One subsystem of CP022562 (sDiegoMart/coralme), a genome-scale metabolic model of an organism or community that the file does not name: 33 reactions and 37 genes.
The model file names no subsystems; reactions are grouped by the subsystem or pathway that their identifiers have in BiGG, VMH, KEGG or MetaCyc.

1. Acetylornithine deacetylase, EC 3.5.1.14, 3.5.1.16, 2.3.1.1, 2.3.1.35
   H2O + N2-Acetyl-L-ornithine => Acetate + Ornithine  (cytosol)
   Genes: G_PA14_68770 or G_PA14_57210
   Rhea 15941, 15942; KEGG R00669; MetaNetX MNXR95377

2. Ornithine carbamoyltransferase, EC 2.1.3.3
   Ornithine + Carbamoyl phosphate <=> Phosphate + H+ + L-Citrulline  (cytosol)
   Genes: G_PA14_18610 and G_PA14_68340
   Rhea 19513, 19514; KEGG R01398; MetaNetX MNXR102137

3. Argininosuccinate synthase, EC 6.3.4.5
   ATP + L-Aspartate + L-Citrulline => H+ + AMP + Diphosphate + N(omega)-(L-Arginino)succinate  (cytosol)
   Genes: G_PA14_18740
   Rhea 10932, 10933; KEGG R01954; MetaNetX MNXR138060

4. Argininosuccinate lyase, EC 4.3.2.1
   N(omega)-(L-Arginino)succinate <=> Fumarate + L-Arginine  (cytosol)
   Genes: G_PA14_69500
   Rhea 24020, 24021; KEGG R01086; MetaNetX MNXR138059

5. Arginine decarboxylase, EC 4.1.1.19
   H+ + L-Arginine => CO2 + Agmatine  (cytosol)
   Genes: G_PA14_63990 or G_PA14_41020
   Rhea 17641, 17642; KEGG R00566; MetaNetX MNXR95940

6. L Arginine pyruvate transaminase, EC 2.6.1.84
   Pyruvate + L-Arginine <=> L-Alanine + 2-Oxoarginine  (cytosol)
   Genes: G_PA14_65770
   Rhea 13833, 13834; KEGG R08197; MetaNetX MNXR96038

7. Oxoarginine decarboxylase, EC 4.1.1.75
   H+ + 2-Oxoarginine => CO2 + 4-Guanidinobutanal  (cytosol)
   Genes: G_PA14_65795
   Rhea 11340, 11341; KEGG R03178; MetaNetX MNXR102132

8. 4 Guanidinobutanoate, EC 1.2.1.54, 1.2.1.-
   H2O + Nicotinamide adenine dinucleotide + 4-Guanidinobutanal => 2 H+ + Nicotinamide adenine dinucleotide - reduced + 4 Guanidinobutanoate  (cytosol)
   Genes: G_PA14_70140
   Rhea 14381, 14382; KEGG R03177; MetaNetX MNXR100083

9. 4-Guanidinobutanoate amidinohydrolase, EC 3.5.3.7
   H2O + 4 Guanidinobutanoate => 4-Aminobutanoate + Urea  (cytosol)
   Genes: G_PA14_46070
   Rhea 19501, 19502; KEGG R01990; MetaNetX MNXR100467

10. 4-aminobutyrate transaminase, EC 2.6.1.19, 2.6.1.22
   2-Oxoglutarate + 4-Aminobutanoate => L-Glutamate + Succinic semialdehyde  (cytosol)
   Genes: G_PA14_03450
   Rhea 23352, 23353; KEGG R01648; MetaNetX MNXR95186

11. N-acetylglutamate synthase, EC 2.3.1.1, 2.3.1.35
   L-Glutamate + Acetyl-CoA => H+ + Coenzyme A + N-Acetyl-L-glutamate  (cytosol)
   Genes: G_PA14_68740 or G_PA14_57210
   Rhea 24292, 24293; KEGG R00259; MetaNetX MNXR95259

12. Acetylglutamate kinase, EC 2.7.2.8
   ATP + N-Acetyl-L-glutamate => ADP + N-Acetyl-L-glutamyl 5-phosphate  (cytosol)
   Genes: G_PA14_70280
   Rhea 14629, 14630; KEGG R02649; MetaNetX MNXR95256

13. N-acetyl-g-glutamyl-phosphate reductase, EC 1.2.1.38
   Phosphate + Nicotinamide adenine dinucleotide phosphate + N-Acetyl-L-glutamate 5-semialdehyde <=> H+ + Nicotinamide adenine dinucleotide phosphate - reduced + N-Acetyl-L-glutamyl 5-phosphate  (cytosol)
   Genes: G_PA14_08480
   Rhea 21588, 21589; KEGG R03443; MetaNetX MNXR95530

14. Acetylornithine transaminase, EC 2.6.1.11, 2.6.1.17
   2-Oxoglutarate + N2-Acetyl-L-ornithine <=> L-Glutamate + N-Acetyl-L-glutamate 5-semialdehyde  (cytosol)
   Genes: G_PA14_52720
   Rhea 18049, 18050; KEGG R02283; MetaNetX MNXR95388

15. N-acetylornithine deacetylase, EC 3.5.1.16
   H2O + N-Acetyl-L-glutamate 5-semialdehyde => Acetate + L-Glutamate 5-semialdehyde  (cytosol)
   Genes: G_PA14_68770 or G_PA14_71180
   Rhea 30503, 30504; MetaNetX MNXR101860

16. L-glutamate 5-semialdehyde dehydratase (spontaneous)
   L-Glutamate 5-semialdehyde => H2O + H+ + 1-Pyrroline-5-carboxylate  (cytosol)
   Genes: G_PA_s0001
   Rhea 28234, 28235; KEGG R03314; MetaNetX MNXR99897

17. Pyrroline-5-carboxylate reductase, EC 1.5.1.2
   2 H+ + Nicotinamide adenine dinucleotide phosphate - reduced + 1-Pyrroline-5-carboxylate => Nicotinamide adenine dinucleotide phosphate + L-Proline  (cytosol)
   Genes: G_PA14_05150
   Rhea 14109, 14110; KEGG R01251; MetaNetX MNXR102302

18. Glutamate 5-kinase, EC 2.7.2.11
   ATP + L-Glutamate => ADP + L-Glutamate 5-phosphate  (cytosol)
   Genes: G_PA14_60420
   Rhea 14877, 14878; KEGG R00239; MetaNetX MNXR100277

19. Glutamate-5-semialdehyde dehydrogenase, EC 1.2.1.41
   H+ + Nicotinamide adenine dinucleotide phosphate - reduced + L-Glutamate 5-phosphate => Phosphate + Nicotinamide adenine dinucleotide phosphate + L-Glutamate 5-semialdehyde  (cytosol)
   Genes: G_PA14_12010
   Rhea 19541, 19542; KEGG R03313; MetaNetX MNXR99896

20. 2-keto-4-methylthiobutyrate transamination, EC 2.6.1.5, 2.6.1.57, 2.6.1.-
   L-Glutamate + 2-keto-4-methylthiobutyrate => 2-Oxoglutarate + L-Methionine  (cytosol)
   Genes: G_PA14_14940
   Rhea 25796, 25797; KEGG R07396; MetaNetX MNXR95923

21. Putrescine Transaminase, EC 2.6.1.29, 2.6.1.82, 2.6.1.-
   2-Oxoglutarate + Putrescine => L-Glutamate + 4-Aminobutanal  (cytosol)
   Genes: G_PA14_03900
   Rhea 23816, 23817; KEGG R01155; MetaNetX MNXR103337

22. Aminobutyraldehyde dehydrogenase, EC 1.2.1.-, 1.2.1.19, 1.2.1.3, 1.2.1.54
   H2O + Nicotinamide adenine dinucleotide + 4-Aminobutanal => 2 H+ + Nicotinamide adenine dinucleotide - reduced + 4-Aminobutanoate  (cytosol)
   Genes: G_PA14_70140 or G_PA14_35880
   Rhea 19105, 19106; KEGG R02549; MetaNetX MNXR95191

23. Succinylornithine transaminase, EC 2.6.1.81, 2.6.1.11, 2.6.1.17
   2-Oxoglutarate + N2-Succinyl-L-ornithine => L-Glutamate + N2-Succinyl-L-glutamate 5-semialdehyde  (cytosol)
   Genes: G_PA14_52720
   Rhea 16953, 16954; KEGG R04217; MetaNetX MNXR104477

24. Succinylglutamic semialdehyde dehydrogenase, EC 1.2.1.71
   H2O + Nicotinamide adenine dinucleotide + N2-Succinyl-L-glutamate 5-semialdehyde => 2 H+ + Nicotinamide adenine dinucleotide - reduced + N2-Succinyl-L-glutamate  (cytosol)
   Genes: G_PA14_52670
   Rhea 10812, 10813; KEGG R05049; MetaNetX MNXR104368

25. Succinylglutamate desuccinylase, EC 3.5.1.96
   H2O + N2-Succinyl-L-glutamate => L-Glutamate + Succinate  (cytosol)
   Genes: G_PA14_52630
   Rhea 15169, 15170; KEGG R00411; MetaNetX MNXR104362

26. Succinate-semialdehyde dehydrogenase (NADP), EC 1.2.1.16, 1.2.1.79, 1.2.1.20
   H2O + Nicotinamide adenine dinucleotide phosphate + Succinic semialdehyde => 2 H+ + Nicotinamide adenine dinucleotide phosphate - reduced + Succinate  (cytosol)
   Genes: G_PA14_03430
   Rhea 13213, 13214; KEGG R00714; MetaNetX MNXR104541

27. Arginine succinyltransferase, EC 2.3.1.109
   Succinyl-CoA + L-Arginine => H+ + Coenzyme A + N2-Succinyl-L-arginine  (cytosol)
   Genes: G_PA14_52690 and G_PA14_52700
   Rhea 15185, 15186; KEGG R00832; MetaNetX MNXR96115

28. Succinylarginine dihydrolase, EC 3.5.3.23
   2 H2O + 2 H+ + N2-Succinyl-L-arginine => 2 Ammonium + CO2 + N2-Succinyl-L-ornithine  (cytosol)
   Genes: G_PA14_52660
   Rhea 19533, 19534; KEGG R04189; MetaNetX MNXR104239

29. L-Arginine amidinohydrolase, EC 3.5.3.17, 3.5.3.8, 3.5.3.7
   H2O + L-Arginine => Ornithine + Urea  (cytosol)
   Genes: G_PA14_46070

30. Ornithine Decarboxylase, EC 4.1.1.17
   H+ + Ornithine => CO2 + Putrescine  (cytosol)
   Genes: G_PA14_58630
   Rhea 22964, 22965; KEGG R00670; MetaNetX MNXR102209

31. Aminopeptidase (pro-gly), EC 3.4.11.1, 3.4.11.2
   H2O + L-Prolinylglycine => Glycine + L-Proline  (cytosol)
   Genes: G_PA14_14470 or G_PA14_24270
   Rhea 28799, 28800; MetaNetX MNXR95829

32. 5-methylthioribose-1-phosphate isomerase, EC 5.3.1.23
   5-Methylthio-5-deoxy-D-ribose 1-phosphate <=> 5-Methylthio-5-deoxy-D-ribulose 1-phosphate  (cytosol)
   Genes: G_PA14_23250
   Rhea 19989, 19990; KEGG R04420; MetaNetX MNXR101759

33. Carbamoyl-phosphate synthase (glutamine-hydrolysing), EC 6.3.5.5
   2 ATP + H2O + Bicarbonate + L-Glutamine => 2 ADP + L-Glutamate + Phosphate + 2 H+ + Carbamoyl phosphate  (cytosol)
   Genes: G_PA14_62910 and G_PA14_62930
   Rhea 18633, 18634; KEGG R00575; MetaNetX MNXR96485

Subsystem: Arginine and proline metabolism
..........
◆ Work order: Using the records above, write out exactly the lines between the one holding "11. N-acetylglutamate synthase, EC" and the one holding "Rhea 18049, 18050;", inclusive; leave everything else out.

◆ Your solution:
11. N-acetylglutamate synthase, EC 2.3.1.1, 2.3.1.35
   L-Glutamate + Acetyl-CoA => H+ + Coenzyme A + N-Acetyl-L-glutamate  (cytosol)
   Genes: G_PA14_68740 or G_PA14_57210
   Rhea 24292, 24293; KEGG R00259; MetaNetX MNXR95259

12. Acetylglutamate kinase, EC 2.7.2.8
   ATP + N-Acetyl-L-glutamate => ADP + N-Acetyl-L-glutamyl 5-phosphate  (cytosol)
   Genes: G_PA14_70280
   Rhea 14629, 14630; KEGG R02649; MetaNetX MNXR95256

13. N-acetyl-g-glutamyl-phosphate reductase, EC 1.2.1.38
   Phosphate + Nicotinamide adenine dinucleotide phosphate + N-Acetyl-L-glutamate 5-semialdehyde <=> H+ + Nicotinamide adenine dinucleotide phosphate - reduced + N-Acetyl-L-glutamyl 5-phosphate  (cytosol)
   Genes: G_PA14_08480
   Rhea 21588, 21589; KEGG R03443; MetaNetX MNXR95530

14. Acetylornithine transaminase, EC 2.6.1.11, 2.6.1.17
   2-Oxoglutarate + N2-Acetyl-L-ornithine <=> L-Glutamate + N-Acetyl-L-glutamate 5-semialdehyde  (cytosol)
   Genes: G_PA14_52720
   Rhea 18049, 18050; KEGG R02283; MetaNetX MNXR95388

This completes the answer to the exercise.